Showing posts with label books. Show all posts
Showing posts with label books. Show all posts

Thursday, April 4, 2013

The Book Thief and the Power of Words

 
My mom taught me to read when I was four. Since then, I’ve had words shoveled into my head by culture, literature, and dozens of other sources. Words are my comfort, words are my song, words are my liberation. The very base of society rests on reading, on communication through little chicken scratches on thin sheets made from trees. Words are essential to our society—regardless of the fact that 14 percent of the U.S.’s population is illiterate.*

Several of my bookish friends have mentioned Markus Zusak’s book, The Book Thief—a bookish book which I booked from the library to bookishly read.

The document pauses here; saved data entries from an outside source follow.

Histidine metabolism in Rhodobacter sphaeroides (strain ATCC 17025 / ATH 2.4.3)
Subsystem of Path2Models BMID000000142032, a genome-scale metabolic model of Rhodobacter sphaeroides (strain ATCC 17025 / ATH 2.4.3). It holds 18 reactions and 28 genes.
The model assigns no subsystems; reactions are grouped by the KEGG pathway of their KEGG reaction. Arrows are two-way because the pipeline did not curate directions.

1. 1-(5-phospho-D-ribosyl)-ATP:diphosphate phospho-alpha-D-ribosyl-transferase (MNXR55088_i), EC 2.4.2.17
   ATP + 5-phosphoribosyl diphosphate ⇌ diphosphate(3-) + 1-(5-phospho-D-ribosyl)-ATP  (intracellular)
   Genes: Rsph17025_3952 or Rsph17025_3953 or MetaCyc_GHE1_1266_MONOMER or MetaCyc_GHE1_1267_MONOMER
   KEGG R01071

2. Phosphoribosyl-ATP pyrophosphohydrolase (MNXR4426_i), EC 3.6.1.31
   H(+) + diphosphate(3-) + 1-(5-phosphoribosyl)-5'-AMP ⇌ 1-(5-phospho-D-ribosyl)-ATP + H2O  (intracellular)
   Genes: Rsph17025_2253 or MetaCyc_GHE1_3580_MONOMER
   KEGG R04035

3. 5-Amino-2-oxopentanoate:2-oxoglutarate aminotransferase (MNXR31722_i), EC 2.6.1.9
   3-(imidazol-4-yl)-2-oxopropyl phosphate(2-) + L-glutamate ⇌ L-histidinol phosphate(1-) + 2-oxoglutarate  (intracellular)
   Genes: Rsph17025_2213 or Rsph17025_3083 or MetaCyc_GHE1_3540_MONOMER or MetaCyc_GHE1_4409_MONOMER
   KEGG R03243

4. R00270 (MNXR14553_i)
   H(+) + H2O + 4-oxoglutaramate ⇌ H(+) + NH4(+) + 2-oxoglutarate  (intracellular)
   KEGG R00270

5. N-Formimino-L-glutamate iminohydrolase (MNXR2274_i), EC 3.5.3.13
   H2O + N-formimidoyl-L-glutamate(1-) ⇌ N-formyl-L-glutamate(2-) + NH4(+)  (intracellular)
   KEGG R02286

6. N-Formyl-L-glutamate amidohydrolase (MNXR31971_i), EC 3.5.1.68
   formate + L-glutamate ⇌ N-formyl-L-glutamate(2-) + H2O  (intracellular)
   Genes: MetaCyc_GHE1_2933_MONOMER or MetaCyc_GHE1_3812_MONOMER or MetaCyc_GHE1_4134_MONOMER
   KEGG R00525

7. L-histidine ammonia-lyase (urocanate-forming) (MNXR2963_i), EC 4.3.1.3
   NH4(+) + trans-urocanate ⇌ L-histidine zwitterion  (intracellular)
   KEGG R01168

8. L-histidinal:NAD+ oxidoreductase (MNXR59227_i), EC 1.1.1.23
   H2O + L-histidinal + NAD(+) ⇌ 2 H(+) + NADH(2-) + L-histidine zwitterion  (intracellular)
   Genes: Rsph17025_0593 or MetaCyc_GHE1_1922_MONOMER
   KEGG R01163

9. Imidazole acetaldehyde:NAD+ oxidoreductase (MNXR3098_i), EC 1.2.1.3
   2 H(+) + NADH(2-) + imidazole-4-acetate ⇌ imidazole-4-acetaldehyde + H2O + NAD(+)  (intracellular)
   Genes: Rsph17025_2725 or Rsph17025_2910 or Rsph17025_3348
   KEGG R04065

10. L-Histidinol:NAD+ oxidoreductase (MNXR58251_i), EC 1.1.1.23
   H(+) + NADH(2-) + L-histidinal ⇌ L-histidinol(1+) + NAD(+)  (intracellular)
   Genes: Rsph17025_0593 or MetaCyc_GHE1_1922_MONOMER
   KEGG R03012

11. L-Histidinol-phosphate phosphohydrolase (MNXR2969_i), EC 3.1.3.15
   L-histidinol(1+) + phosphate ⇌ L-histidinol phosphate(1-) + H2O  (intracellular)
   Genes: MetaCyc_GHE1_3576_MONOMER
   KEGG R03013

12. D-erythro-1-(Imidazol-4-yl)glycerol 3-phosphate hydro-lyase (MNXR3090_i), EC 4.2.1.19
   3-(imidazol-4-yl)-2-oxopropyl phosphate(2-) + H2O ⇌ D-erythro-1-(imidazol-4-yl)glycerol 3-phosphate(2-)  (intracellular)
   Genes: Rsph17025_2249 or MetaCyc_GHE1_3576_MONOMER
   KEGG R03457

13. R04558 (MNXR31741_i), EC 2.4.2.-, 4.1.3.-
   H(+) + D-erythro-1-(imidazol-4-yl)glycerol 3-phosphate(2-) + 5-amino-1-(5-phospho-D-ribosyl)imidazole-4-carboxamide(2-) + L-glutamate ⇌ 5-[(5-phospho-1-deoxy-D-ribulos-1-ylimino)methylamino]-1-(5-phospho-D-ribosyl)imidazole-4-carboxamide + L-glutamine zwitterion  (intracellular)
   Genes: Rsph17025_2252 or Rsph17025_2250 or MetaCyc_GHE1_3577_MONOMER or MetaCyc_GHE1_3579_MONOMER
   KEGG R04558

14. N-(5'-Phospho-D-ribosylformimino)-5-amino-1- (5''-phospho-D-ribosyl)-4-imidazolecarboxamide ketol-isomerase (MNXR4439_i), EC 5.3.1.16
   1-(5-phospho-D-ribosyl)-5-[(5-phospho-D-ribosylamino)methylideneamino]imidazole-4-carboxamide(4-) ⇌ 5-[(5-phospho-1-deoxy-D-ribulos-1-ylimino)methylamino]-1-(5-phospho-D-ribosyl)imidazole-4-carboxamide  (intracellular)
   Genes: Rsph17025_2251 or MetaCyc_GHE1_3578_MONOMER
   KEGG R04640

15. 1-(5-phospho-D-ribosyl)-AMP 1,6-hydrolase (MNXR4424_i), EC 3.5.4.19
   1-(5-phospho-D-ribosyl)-5-[(5-phospho-D-ribosylamino)methylideneamino]imidazole-4-carboxamide(4-) ⇌ 1-(5-phosphoribosyl)-5'-AMP + H2O  (intracellular)
   Genes: Rsph17025_1163 or MetaCyc_GHE1_2491_MONOMER
   KEGG R04037

16. R04282 (MNXR59621_i)
   H(+) + H2O + 4-Imidazolone-5-propanoate ⇌ H(+) + formyl-isoglutamine  (intracellular)
   KEGG R04282

17. 4-imidazolone-5-propanoate amidohydrolase (MNXR55662_i), EC 3.5.2.7
   H(+) + H2O + 4-Imidazolone-5-propanoate ⇌ H(+) + N-formimidoyl-L-glutamate(1-)  (intracellular)
   KEGG R02288

18. 4,5-Dihydro-4-oxo-5-imidazolepropanoate hydro-lyase (MNXR56038_i), EC 4.2.1.49
   H(+) + 4-Imidazolone-5-propanoate ⇌ H(+) + H2O + trans-urocanate  (intracellular)
   KEGG R02914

There’s no doubt it’s a book that must be grappled with, but gives few answers for the many questions it raises.

The Ideas
 
Set in World War II, Liesel Meminger’s world is very bleak. Words become her way out. The first book Liesel steals becomes her link with the past, and as time goes on, the books she reads provide a way of staying sane in the insanity. Indeed, this theme is so strong as to verge on preachy. Several characters are saved by books (and an accordion), in various manners. The Fuhrer invites followers, “beckoning them with his finest, ugliest words, handpicked from his forests….Words were fed into them. Time disappeared and they now knew everything they needed to know. They were hypnotized.”